Please reproduce the entries below exactly, starting at the first line and ending with the line that holds "Step 1: Sulfate".

**DATA EXTRACTS**
- - - - -
## Reaction sequence 3
Step 1: Sulfate <=> Adenylyl sulfate. ATP + Sulfate <=> Diphosphate + Adenylyl sulfate (R00529, EC 2.7.7.4). Catalysed by sulfate adenylyltransferase subunit 1: cysNC (C9F11_31080); sulfate adenylyltransferase subunit 2: cysD (C9F11_31085).
Step 2: Adenylyl sulfate <=> 3'-Phosphoadenylyl sulfate. ATP + Adenylyl sulfate <=> ADP + 3'-Phosphoadenylyl sulfate (R00509, EC 2.7.1.25). Catalysed by adenylylsulfate kinase: sat_cysC (C9F11_31090).
Step 3: 3'-Phosphoadenylyl sulfate <=> Sulfite. Thioredoxin + 3'-Phosphoadenylyl sulfate <=> Thioredoxin disulfide + Sulfite + Adenosine 3',5'-bisphosphate (R02021, EC 1.8.4.8). Catalysed by phosphoadenosine phosphosulfate reductase: cysH (C9F11_31095).
Step 4: Sulfite <=> Hydrogen sulfide. Hydrogen sulfide + 6 Oxidized ferredoxin + 3 H2O <=> Sulfite + 6 Reduced ferredoxin + 6 H+ (R00859, EC 1.8.7.1). Catalysed by sulfite reductase (ferredoxin): sir (C9F11_31105).

## Reaction sequence 4
Step 1: Nitrate <=> Nitrite. Nitrite + Acceptor + H2O <=> Nitrate + Reduced acceptor (R00798, EC 1.7.99.-). Catalysed by assimilatory nitrate reductase electron transfer subunit: nasD1 (C9F11_13925); nitrate reductase / nitrite oxidoreductase, alpha subunit: narG (C9F11_41140); nitrate reductase / nitrite oxidoreductase, beta subunit: narY (C9F11_41145); assimilatory nitrate reductase catalytic subunit: nasC (C9F11_13875); nitrate reductase gamma subunit: narX7 (C9F11_41155). Alternatively: Nitrate + Hydroquinone <=> Nitrite + Quinone + H2O (R09497, EC 1.7.5.1). Catalysed by nitrate reductase / nitrite oxidoreductase, alpha subunit: narG; nitrate reductase / nitrite oxidoreductase, beta subunit: narY; nitrate reductase gamma subunit: narX7.
Step 2: Nitrite <=> Ammonia. Ammonia + 3 NAD+ + 2 H2O <=> Nitrite + 3 NADH + 3 H+ (R00787, EC 1.7.1.15). Catalysed by nitrite reductase (NADH) large subunit: nasD2 (C9F11_13930); nitrite reductase (NADH) small subunit: nirD (C9F11_13935).

## Reaction sequence 5
Step 1: Acetyl-CoA <=> Acetyl phosphate. Acetyl-CoA + Orthophosphate <=> CoA + Acetyl phosphate (R00230, EC 2.3.1.8). Catalysed by phosphate acetyltransferase: pta (C9F11_28075).
Step 2: Acetyl phosphate <=> Acetate. ATP + Acetate <=> ADP + Acetyl phosphate (R00315, EC 2.7.2.1). Catalysed by acetate kinase: ackA (C9F11_28070).

## Reaction sequence 6
Step 1: Phosphoenolpyruvate + CO2 <=> Oxaloacetate. Orthophosphate + Oxaloacetate <=> H2O + Phosphoenolpyruvate + CO2 (R00345, EC 4.1.1.31). Catalysed by phosphoenolpyruvate carboxylase: ppc (C9F11_17285).
Step 2: Oxaloacetate <=> (S)-Malate. (S)-Malate + NAD+ <=> Oxaloacetate + NADH + H+ (R00342, EC 1.1.1.37). Catalysed by malate dehydrogenase: mdh (C9F11_25215).

## Reaction sequence 7
Step 1: Acetyl-CoA <=> Pyruvate. 2 Reduced ferredoxin + Acetyl-CoA + CO2 + 2 H+ <=> 2 Oxidized ferredoxin + Pyruvate + CoA (R01196, EC 1.2.7.11). Catalysed by 2-oxoglutarate/2-oxoacid ferredoxin oxidoreductase subunit alpha: korA (C9F11_24375); 2-oxoglutarate/2-oxoacid ferredoxin oxidoreductase subunit beta: korB (C9F11_24370).
Step 2: Pyruvate <=> Phosphoenolpyruvate. ATP + Pyruvate + Orthophosphate <=> AMP + Phosphoenolpyruvate + Diphosphate (R00206, EC 2.7.9.1). Catalysed by pyruvate, orthophosphate dikinase: ppdK (C9F11_13995).
Step 3: Phosphoenolpyruvate <=> Oxaloacetate. Reaction R00345 (ppc), as in step 1 of reaction sequence 6.
Step 4: Oxaloacetate <=> (S)-Malate. Reaction R00342 (mdh), as in step 2 of reaction sequence 6.
Step 5: (S)-Malate <=> Fumarate. (S)-Malate <=> Fumarate + H2O (R01082, EC 4.2.1.2). Catalysed by fumarate hydratase, class I: fumB (C9F11_26235); fumarate hydratase, class II: fumC (C9F11_26225).
Step 6: Fumarate <=> Succinate. Quinone + Succinate <=> Hydroquinone + Fumarate (R02164, EC 1.3.5.1). Catalysed by succinate dehydrogenase flavoprotein subunit: sdhA1 (C9F11_25465), sdhA2 (C9F11_26385), frdA (C9F11_34775); succinate dehydrogenase iron-sulfur subunit: sdhB1 (C9F11_25460), sdhB2 (C9F11_26380), frdB (C9F11_34780); succinate dehydrogenase cytochrome b subunit: C9F11_25475, C9F11_34770; succinate dehydrogenase membrane anchor subunit: C9F11_25470.
Step 7: Succinate <=> Succinyl-CoA. ATP + Succinate + CoA <=> ADP + Orthophosphate + Succinyl-CoA (R00405, EC 6.2.1.5). Catalysed by succinyl-CoA synthetase alpha subunit: sucD1 (C9F11_25115), sucD2 (C9F11_32715); succinyl-CoA synthetase beta subunit: sucC1 (C9F11_25110), sucC2 (C9F11_32710).
Step 8: Succinyl-CoA <=> 2-Oxoglutarate. 2 Reduced ferredoxin + Succinyl-CoA + CO2 + 2 H+ <=> 2 Oxidized ferredoxin + 2-Oxoglutarate + CoA (R01197, EC 1.2.7.11, 1.2.7.3). Catalysed by 2-oxoglutarate/2-oxoacid ferredoxin oxidoreductase subunit alpha: korA; 2-oxoglutarate/2-oxoacid ferredoxin oxidoreductase subunit beta: korB.
Step 9: 2-Oxoglutarate <=> Isocitrate. Isocitrate + NADP+ <=> 2-Oxoglutarate + CO2 + NADPH + H+ (R00267, EC 1.1.1.42). Catalysed by isocitrate dehydrogenase: icd (C9F11_08265).
Step 10: Isocitrate <=> cis-Aconitate. Isocitrate <=> cis-Aconitate + H2O (R01900, EC 4.2.1.3). Catalysed by aconitate hydratase A / 2-methylisocitrate dehydratase: acnA (C9F11_30475).
Step 11: cis-Aconitate <=> Citrate. Citrate <=> cis-Aconitate + H2O (R01325, EC 4.2.1.3). Catalysed by aconitate hydratase A / 2-methylisocitrate dehydratase: acnA.
Step 12: Citrate <=> (3S)-Citryl-CoA. Reaction R01322. No gene of this genome is placed on this step.
Step 13: (3S)-Citryl-CoA <=> Oxaloacetate + Acetyl-CoA. Reaction R00354. No gene of this genome is placed on this step.

## Reaction sequence 8
Step 1: CO2 + D-Ribulose 1,5-bisphosphate <=> 3-Phospho-D-glycerate. Reaction R00024. No gene of this genome is placed on this step.
Step 2: 3-Phospho-D-glycerate <=> 3-Phospho-D-glyceroyl phosphate. ATP + 3-Phospho-D-glycerate <=> ADP + 3-Phospho-D-glyceroyl phosphate (R01512, EC 2.7.2.3). Catalysed by phosphoglycerate kinase: pgk (C9F11_10870).
Step 3: 3-Phospho-D-glyceroyl phosphate <=> D-Glyceraldehyde 3-phosphate. D-Glyceraldehyde 3-phosphate + Orthophosphate + NAD+ <=> 3-Phospho-D-glyceroyl phosphate + NADH + H+ (R01061, EC 1.2.1.12). Catalysed by glyceraldehyde 3-phosphate dehydrogenase (phosphorylating): gap1 (C9F11_10875), gap2 (C9F11_35670), gap3 (C9F11_39805).
Step 4: D-Glyceraldehyde 3-phosphate <=> Glycerone phosphate (R01015, EC 5.3.1.1). Catalysed by triosephosphate isomerase (TIM): tpiA (C9F11_10865).
Step 5: D-Glyceraldehyde 3-phosphate + Glycerone phosphate <=> D-Fructose 1,6-bisphosphate. D-Fructose 1,6-bisphosphate <=> Glycerone phosphate + D-Glyceraldehyde 3-phosphate (R01068, EC 4.1.2.13). Catalysed by fructose-bisphosphate aldolase, class II: kbaY (C9F11_18865), fba (C9F11_22325).
Step 6: D-Fructose 1,6-bisphosphate <=> D-Fructose 6-phosphate. D-Fructose 1,6-bisphosphate + H2O <=> D-Fructose 6-phosphate + Orthophosphate (R00762, EC 3.1.3.11). Catalysed by fructose-1,6-bisphosphatase II: glpX (C9F11_26250).
Step 7: D-Fructose 6-phosphate + D-Glyceraldehyde 3-phosphate <=> D-Erythrose 4-phosphate + D-Xylulose 5-phosphate. Reaction R01067 (tkt1, tkt2, fas2, tkt3), as in step 8 of reaction sequence 1.
Step 8: D-Erythrose 4-phosphate + Glycerone phosphate <=> Sedoheptulose 1,7-bisphosphate. Sedoheptulose 1,7-bisphosphate <=> Glycerone phosphate + D-Erythrose 4-phosphate (R01829, EC 4.1.2.13). Catalysed by fructose-bisphosphate aldolase, class II: kbaY, fba.
Step 9: From the product of step 7: D-Erythrose 4-phosphate + D-Fructose 6-phosphate <=> Sedoheptulose 7-phosphate + D-Glyceraldehyde 3-phosphate. Reaction R08575 (tal1, tal4), as in step 7 of reaction sequence 1.
Step 10: From the product of step 8: Sedoheptulose 1,7-bisphosphate <=> Sedoheptulose 7-phosphate. Reaction R01845. No gene of this genome is placed on this step.
Step 11: Sedoheptulose 7-phosphate + D-Glyceraldehyde 3-phosphate <=> D-Ribose 5-phosphate + D-Xylulose 5-phosphate. Reaction R01641 (tkt1, tkt2, fas2, tkt3), as in step 6 of reaction sequence 1.
Step 12: D-Ribose 5-phosphate <=> D-Ribulose 5-phosphate. Reaction R01056 (rpiB1, rpiB2), as in step 5 of reaction sequence 1.
Step 13: From the product of step 11: D-Xylulose 5-phosphate <=> D-Ribulose 5-phosphate. Reaction R01529 (rpe), as in step 4 of reaction sequence 1.
Step 14: D-Ribulose 5-phosphate <=> D-Ribulose 1,5-bisphosphate. Reaction R01523. No gene of this genome is placed on this step.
- - - - -
**ANSWER**
## Reaction sequence 3
Step 1: Sulfate <=> Adenylyl sulfate. ATP + Sulfate <=> Diphosphate + Adenylyl sulfate (R00529, EC 2.7.7.4). Catalysed by sulfate adenylyltransferase subunit 1: cysNC (C9F11_31080); sulfate adenylyltransferase subunit 2: cysD (C9F11_31085).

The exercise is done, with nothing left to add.